Effective design for almost any kind of product, from consumer goods to industrial equipment, requires taking a large number of factors into account. By making appropriate trade-offs using simulation for digital exploration and optimization, companies can quickly develop efficient and reliable products.
For example, industrial gas turbines burn gas to turn rotors to produce electricity, with substantial amounts of hot exhaust gases as a byproduct. Instead of just warming up the surrounding air, the heat contained in exhaust gases can be put to work by capturing it and letting it flow around tubes containing water, converting the water into steam. The boiler that contains the pipes and the exhaust gases is called a heat recovery steam generator (HRSG). The steam can then flow to a steam turbine to generate more electricity.
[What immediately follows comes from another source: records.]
Genes annotated directly: confidence 1, Array | confidence 2, FAANG (964):
AMFR PTTG1IP MRPL20 SRP54 SCAND1 LRRIQ3 FAM227B ZC2HC1C BSPRY NPRL3 MRO TRAFD1 MGST3 LMF1 GMPS VPS26C ELL2 AGTPBP1 SPMIP8 UTP11 LRRC63 LIMD2 TUBGCP2 RPS19 TCERG1
ACTRT2 SMIM8 OAZ2 DYM OR52E4 TAF10 C1orf189 SAV1 MYOZ1 CCNA1 RPGRIP1 DNAH8 RPL38 SGMS2 SNRNP35 LIAT1 KLHDC2 LOC100737981 PDCD4 C18orf54 STK33 LARP1B LRRC73 UFC1 CCDC171
GIGYF2 COQ9 SULT2A1 RBM4B SELENOK DYNC1I2 STUB1 CWC15 LIAS CERS3 CEP57 HYPK PIGO ARPC3 SNF8 ZGPAT EFCAB6 IPO4 TDP2 RPL13A LGALS1 RAB11FIP4 RTRAF CATSPERB NDFIP1
CHMP2A CIB2 ATXN2L AARD IFT81 SPR CIB4 NAPA ASPH ARFGEF1 DNAJC18 ATP6V1D C15orf48 NOX4 INO80E SMN1 CFAP69 FANCD2 ARID3B C11orf88 TMEM184C GPAT3 CFAP96 POLR3C MED4
IL4I1 GSTK1 PYGB CDCA2 FBXO7 TRAPPC2L NUB1 PPID AKIRIN2 UBE2U EEF1D CSPP1 PSMD7 PSMD8 RPL21 RFC2 RBM42 TMF1 DAW1 TCEA1 SNX2 EGLN2 COL12A1 SAMD15 SNTB2
ACYP1 MIA3 C13H21orf140 CUX1 KIF23 DPF2 CEP89 TOR1AIP2 C1orf194 MGAT4D LOC100519264 NDUFB9 UBR7 EIF5B DNAI1 ARHGEF39 NDUFB5 TEKT1 BRD7 HINT3 CAPRIN1 A0A5G2RKN5_PIG NDUFS2 GLT6D1 ZER1
LSM2 ODF4 GOT1 PDCL2 MRPL22 RABL6 PSMB7 CDK2AP1 TXNL1 FKBP3 LOC100624136 MNS1 CFAP58 MRPL46 SPSB3 RPL3 MIF DNAAF11 INPP1 GRIP1 CD63 CSTL1 HSF1 NDUFS7 NONO
PIM1 SLC25A37 TEX101 LOC110255326 ALKBH5 A0A287B4H3_PIG WASHC1 ZBTB32 BBLN CDADC1 C3 METTL1 CXXC5 BCL2L14 ZNHIT6 COX17 TTC7A PTOV1 NEDD8 PPP1R35 RANBP3 TEX9 CCDC82 CCNE1 FBXO22
C1orf94 CD209 CCDC42 EXOSC1 TRMT112 SNUPN EIF3I GSTT4 ZMYND15 UBE2C CIZ1 DTWD1 DNAJC14 UNC50 PROM1 DCDC2C UBXN8 RUVBL2 CHRAC1 CHRDL2 ARMC2 DBNL TXNRD3 LNPK KCTD13
RCHY1 UBE2D4 SPAM1 SPCS3 DAXX PDIA5 HMGB2 BLOC1S1 F1RQ56_PIG PSMA3 MTHFD1L LIN54 USP28 HNRNPAB IRAK1BP1 SAE1 PTGES3 PNPLA8 HAT1 TFIP11 C4orf17 C6H1orf174 CCDC17 PHB2 TXNDC17
PDK1 KIAA0586 ATP5ME HIBADH SECISBP2 IFT88 NGLY1 SYCE1 IZUMO3 OTUD6B TSNAXIP1 TLK2 CYRIB ACADM ATAD2 GCC2 SUGCT AAMDC LOC102165484 XBP1 RAMP2 CIAPIN1 BAG2 CLEC3B CCDC83
CAPG HMGN3 ND6 NUDT5 TANGO2 F1SN48_PIG PLAAT3 COX6B1 EFL1 MANF ETFRF1 RNF25 TES PFN4 RSPH3 HIRIP3 RUNX1T1 CTDSP2 HMOX2 HEXIM2 A0A5G2RGZ8_PIG ARL4A PEX3 LRRC71 HORMAD1
PSMC2 DNAJB4 SPATA19 RPS11 COPS8 TTBK2 CFAP20 VRK3 WFDC3 BCL2L1 GOLGA7B C13orf46 PPME1 WDR88 SELENOS ASF1B MARCHF10 DLGAP5 RBKS DYNC2I2 PLAAT1 FAM204A ATP5MK PSMC6 POLDIP2
GET1 NAP1L1 ACTL7B NDUFA10 PFDN2 KIF14 DUS1L RABAC1 TUFM SPACA3 AQP11 F1S342_PIG RNF40 RCN2 SYF2 COMMD3 STRN4 CHCHD2 KIF20B GALM TERF2IP NDUFA8 CUTA ASNSD1 CNBD2
SMARCE1 LOC100522152 WDR12 CCDC181 PRMT1 PSMG4 MCTP2 SNRPC CERT1 NME2 RPL35 BTBD16 TTC21A CHFR LIMS2 RSRC1 DHX58 AGPAT5 NUP62 EIF3M MRPL24 FAM186B CCK CCDC62 DZIP1
NBAS NDUFA5 LEMD1 MAD2L1 ZFAND4 RNF6 MDC1 MYCBPAP RWDD1 BRIX1 CFAP251 DIAPH3 LOC100737265 ZSWIM2 S100PBP IZUMO2 HK1 CFAP97D1 PFDN6 CLPTM1L DMC1 DBF4 LOC100525409 GGPS1 A0A287AW63_PIG
DNAJB13 PRPF6 OAT MEIG1 CDKN2C CLDND2 LOC100736929 MORN5 KIF2C SMARCD2 SPATA32 TPRKB WNT3 SLC60A2 LOC100153093 BABAM1 CEP76 SPINT2 SLC9D1 RNASEK RNF44 SNAP29 RBM5 SLC25A20 AURKB
FAM193A LETM1 ING1 I3LAM0_PIG MRPS34 CRYM PHF1 RFXANK LRRC36 DNAJC28 VAMP3 GGA2 HIGD1A GOPC ACTA1 MXD1 KLHL2 ATL3 LYRM1 COPS9 STIP1 CDKAL1 IMMT CCDC89 MRPS31
TRIM66 SSMEM1 SEM1 STK31 SARNP CCDC38 PRR14 CIMIP2A SNRPE SCNM1 F1RJL7_PIG ZNF541 BUD31 RFFL NDUFB1 TP53RK PLCL2 EFCAB3 SEC61B ACSL6 SYCE2 LOC100512920 VTI1B RIDA NUF2
NAA38 COX5B H2BE1 GKAP1 F1RM58_PIG CCDC150 LRRC51 PPP1R42 PSMD11 PSMD14 CPSF2 FKBPL CTSV SEL1L2 USP5 CKS2 EPB41L3 PINX1 RUVBL1 EMC2 BOLA3 GOLGA4 CUTC NT5M PRR13
CDR2L TXN2 SCP2D1 SACK1F DNAJC5G CFAP36 STK16 RAB6A SCO2 ADIG SUN3 STX18 SOX30 ADI1 CCDC158 TMCO1 BSDC1 UPF2 C11orf42 PGD PCMT1 CEP126 UFD1 SNRPD2 EFCAB9
NSMCE4A LOC100517502 VPS35 SGSM2 GARS1 C6orf163 WDR38 SELENOV LOC100516852 FBXO9 MKRN2 LYZL4 GALNT3 IGSF6 LOC100513741 LOC100154312 SEC61G FAM187B COX7C TRIM59 SNW1 AXDND1 TASOR2 SEC11C FEM1C
TEKT5 SLC25A28 PLA2G6 A0A287ATV8_PIG NUP35 LOC100521232 LIPI SSRP1 RBM27 ARPC4 BCKDHB FAM216A SF3B6 DCTN1 JHY CHMP4B FBF1 SKA3 PSMD6 MTOR SPATA4 ITGB1 TIMM8B SH3GL3 MROH7
REC114 ENTR1 RPL27A MACO1 TMEM225 FLAD1 MIIP BTG3 DNAAF8 RNF114 PPP2R5A CTDP1 ETFB A0A5G2QZE0_PIG A0A287BKK9_PIG HADHB PWP1 OSGIN2 CFAP298 DAZL TPRG1L SPAG8 CSNK1G2 PYM1 ZNF567
WASF1 FDPS C11orf1 TAF1B SPEF2 HSF2 DRC1 ODAD4 NSD2 NUDT21 PTPA HORMAD2 SNX5 TACC3 XRCC6 DCUN1D4 POLE3 NSRP1 PTPN4 NDUFA3 HIPK4 PSMB3 RRP1B ANTXRL ACAT1
KIAA1671 TMEM106B C12orf65 EMC3 TMEM230 SLC37A1 A0A286ZHX0_PIG LSM3 CACNA2D4 LACTB2 LOC100624094 TRNAU1AP BAG1 TRIM29 LRRFIP2 SH3YL1 TMEM217 MCUB FBXO24 PPM1J SPPL2C UBXN10 GNPAT CYREN EEF2
GGH RUSC2 SNX14 ZNF200 CD164L2 DNAAF1 IRGC RHOA PJA2 MIF4GD APTX SAL1 SORBS3 SAP30L KIF2B CARMIL1 UIMC1 CATSPERQ RHEB TSKS DHRS1 GTF3C6 IAH1 GARIN4 MRPS17
KIF21B RNF141 TMEM239 PSMA8 LRRCC1 BTG1 MED7 ASB8 TEX26 PHC1 HDDC2 MNMIP1 MAP1LC3A ALDH1A2 SPATA46 PSMA2 NECTIN2 RAB4A SYCP1 OSBPL1A METTL5 CFAP119 GTSF1L NXT1 HINT1
GNL3 DNAJC7 NDUFAF2 CCT8L2 CEP44 CABLES2 CFL2 TXN AK2 MAN2C1 LOC100157935 SPCS1 BPIFC RTF2 CCDC196 PWWP3A ERP29 SSU72 SPACA9 CRLS1 BUD23 ATP6V1F PRPF31 CFAP144 DYRK4
ARMC12 YKT6 NPHP1 SMARCA4 A0A5G2QDV5_PIG SYNRG STK25 LOC100624062 RUFY3 TMEM263 UPF3A ISCA1 TMEM247 DPM2 NMRK1 YIPF2 RPL22 C6orf62 CCL22 WARS1 NR1H2 SLC25A4 LSM14A SRPK2 CA2
CFAP61 NDUFAF5 CCNYL1 HDGFL1 PRSS55 GPT DHX36 ATP5MG AK7 RAB4B ATG3 NGDN GON7 FAM114A2 GLE1 SMARCD3 GMNN EFCAB11 EIF4ENIF1 ODAD2 ACBD6 COG7 WBP2 HSPE1 EIPR1
DRC10 AP2S1 FIS1 BAP1 TRAPPC11 PHTF1 RPS2 PNPLA2 NRG4 PSMA5 NOPCHAP1 C17orf80 PRPF4 LRRC8B VPS4A F1SAZ0_PIG SRSF9 GAK HSDL2 CLGN NDUFAB1 HEATR4 HMGCS2 MORC3 NUDCD3
AKT2 ZNF511 NOP10 BECN1 DEMA1 PRPF3 KATNB1 NMRAL1 PACRGL MTX1 SYCE3 TBCB TEX46 C17orf64 SUCLA2 ANKRD7 TMA7 CD247 RPL26L1 ATP6V1H NUDC ANKRD42 CCDC18 ADAM18 ARL1
LANCL1 NFIL3 IFT27 NTMT1 TMEM89 ATP6V1C1 MRPL43 UBE2B FBXW10B C14H10orf53 CAB39 UBE2W CD2BP2 EXOSC8 SUN5 HJURP STARD10 FNDC3A ARF3 BCL7B PLEKHM2 DDRGK1 TFPT NUP43 LOC100524873
RPS23 CAPN3 NPLOC4 FCGR1A PRMT7 SENP3 ELMOD3 APOE LOC100517051 SSR1 DNAJC15 FAM78A TOMM7 CDK5RAP3 SEC14L1 HTR3B NKAPL RBM46 FAM76A UBE2J2 STARD6 ANAPC13 FKBP6 EMC8 TIMCC
RANGRF CFAP45 ARHGAP29 ILF3 NDUFAF3 PTBP1 SUGT1 PSMD3 OGDH HDAC2 PDE7A NDUFS5 SUGP2 POLR1D PFN1 FAM170B G6PC3 TTC1 SNX29 C8orf82 DNAL1 GTF2E2 RUNDC3A DHX30 DNAJC2
BEST1 ARMH2 LOC100620512 CCT6A PPIL6 DNPEP DAPL1 NDUFB6 PRPF40B ENO3 PFDN5 CYB5R3 MSMB CST8 CA3 CEP55 DYRK1B CRELD2 SPACA4 PDZK1IP1 MAP1LC3B UBALD2 ULK2 MEMO1 TFAM
THAP1 AK1 F1SPF1_PIG RIPOR2 MRPS15 TDRD1 NFKBIL1 TOMM20 MPHOSPH8 SMG6 CEP70 CLK3 RNF214 USP47 LRRC34 EBNA1BP2 NREP LOC100153925 ADTRP ENTHD1 GINM1 ERICH3 DNAI2 C2orf16 CXCL16
SCNN1D FRG1 SPAG4 MRPL13 CHD5 MSL1 SLC25A33 IFT22 SNRPA1 KIF3B GLMN BBS4 TTLL4 TMEM259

The trick in this process is optimizing the flow rate and pressure of the gases in the ductwork at the inlet of the HRSG: The pressure drop must be minimized while maintaining a uniform flow velocity of exhaust gases into the boiler. Computational fluid dynamics (CFD) simulations are often used to design the ductwork to meet these requirements. But engineers at KeelWit Technology SL in Madrid, Spain, took the technology a step further by developing their own proprietary app called the multiobjective structured hybrid direct search (MOST-HDS) shape optimization algorithm using ANSYS ACT. With ACT, you can write APDL scripts, incorporate your company’s proprietary engineering knowledge, add third-party applications to improve your engineering simulation workflows with design exploration and manipulate simulation data.
The MOST-HDS app combined the simulation powers of ANSYS DesignModeler, ANSYS DesignXplorer and ANSYS Fluent CFD to arrive at an optimal inlet duct shape for HRSGs, reducing the pressure drop by 25 percent in the process with no loss in velocity uniformity. KeelWit engineers used DesignModeler to parameterize the wall angles and the inlet length. Next, they used DesignXplorer to create a design of experiments (DOE) with 120 design points and ran CFD simulations at each design point. The MOST-HDS app then took the data from DesignXplorer and plotted pressure drop versus velocity uniformity to generate a Pareto front diagram.
By iterating this process through the 120 design points, KeelWit engineers were able to reduce manufacturing and assembly costs by up to 95,000 euros. Employing an intensive digital exploration process with a self-developed app using ANSYS’ simulation platform was a key to this success.